Thursday, September 18, 2008

"MySpace" or everyone's space?

"As we all know, warnings have gone out countless times, in this world that we live in today, there are folks that visit places, social networking spaces such as MySpace, whose intentions are not good. And they come from far away," said Col. James Baker of the Vermont State Police in an interview with CBS News entitled "MySpace link to girl's disappearance?" (http://www.cbsnews.com/stories/2008/06/27/national/main4214510.shtml) This is among a countless archive of related articles dealing with MySpace, among other social networking sites, which put children and adults alike at risk for danger.

I do not want to indicate in this post that all social networking sites are dangerous and all those involved are going to be harmed, but there is the fact that by being a member of a site, such as MySpace, being at risk of an online predator is inevitable despite privacy settings. For example, MySpace has a default setting that those on MySpace, ages 14 and 15, will automatically have their profiles set to private. On the other hand, a large amount of the children registering for MySpace are under the age of 14 (the age you must be to have a profile) so they simply sign in with a different year of birth, leaving themselves vulnerable to open profiles if they are not familiar with privacy settings. My younger sister, Jodi, is 12 years old and is a prime example of this. She cleverly decided to join the crowd of 7th graders and create a MySpace profile. Luckily she was smart enough to put all false information in her profile, but this included her date of birth, thus enabling her to create the profile in the first place.

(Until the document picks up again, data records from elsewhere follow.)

Organism: Lactuca sativa

Inferred computationally, by protein orthology, from the curated rice pathway; names of forms and residue numbers follow that pathway's proteins.

Steps (the source gives no order; links and order are inferred where one step's product is used by another):

Reaction 1: PIN2 [endosome] PIN2 [plasma membrane]
Inputs: PIN2 (gene-LSAT_8X68601) [endosome]
Outputs: gene-LSAT_8X68601 [plasma membrane]
Positive regulators: Homologues of VLN2 [cytosol]
Where:
  Homologues of VLN2 = any of VLN2 (gene-LSAT_9X29140), VLN2 (gene-LSAT_3X120840), VLN2 (gene-LSAT_8X81241), VLN2 (gene-LSAT_5X161381)
Followed by: step 2

Reaction 2: Auxin efflux transport (plasma membrane)
Inputs: IAA(-) [cytosol]
Outputs: IAA(-) [periplasmic space]
Enzyme or catalyst: gene-LSAT_8X68601 [plasma membrane]
Where:
  IAA(-) = indole-3-acetate
Follows, from another pathway: Polar auxin transport

Members (5): gene-LSAT_3X120840, gene-LSAT_5X161381, gene-LSAT_8X68601, gene-LSAT_8X81241, gene-LSAT_9X29140

Pathway: Gravity sensing and statolith sedimentation
Plant Reactome R-LSA-9924494; GO: gravitropism (GO:0009630)

Parent pathway: Root gravitropism; Shoot gravitropism: development, growth, and architecture of shoot in response to gravity
Organism: Spirochaeta isovalerica. Proteins placed by automatic annotation (unreviewed entries).

Other members. Genes: HNR50_001455 (A0A841R9B9)

Pathway: chlorophyll biosynthesis (porphyrin-containing compound metabolism) in Spirochaeta isovalerica.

Another article (http://www.kcrg.com/news/local/15540222.html) explains the case of a 23-years-old predator who met a 14-year old girl on MySpace where he lured her into meeting him and proceeded to sexually molest her. Cases like this are unfortunately endless and it's hard to wonder if we can really just blame MySpace. The website does not intend for these incidents to happen, as it just acts as a site for CMC. It's hard to not place blame for cases involving children on not only the predator but also the parents of the child. Countless tools are available to parents such as WebWatcher and AceSpy to monitor the websites children visit and the things they do while online. But these tools can only do so much though. We cannot rid the internet of some of the twisted people who entertain themselves on it, but we can work to enrich parents and children of the dangers that seemingly harmless websites can have. Lets hope that in time, our space online will really be our space, and not the space available to millions of other people who use the internet as well.

2 comments:

Nicole said...

I totally agree with this. The internet is not always our friend, even though we always depend on it. There are so many dangerous people out there in the world. Sure, there are agencies that track down predators by pretending to be a teenage girl, and then they arrest them, but that is not even close to how many others could be out there. But you know there are so many innocent kids out there who fall into the ten stages of online relationships because once they decide to meet face to face, that is when the physical harm is done.

So yes, even though Myspace helps you to stay connected to your friends, it can be a death trap, and younger kids just don't know. They think they do though, and that's the scary part.

Blaise said...

Social networks like Myspace are a great way to stay connected with friends. However if people arent carfule especially teens myspace is easy access to a lot of information about someone. Predators will find ways to minipulate social networking and abuse social networking systems. It is people like this who take the fun out of myspace. Younger kids think harm cant be done that it is innocent communication but they really dont know. There are many predators out there and I think younger people need to be more educated on these situations and things to prevent them.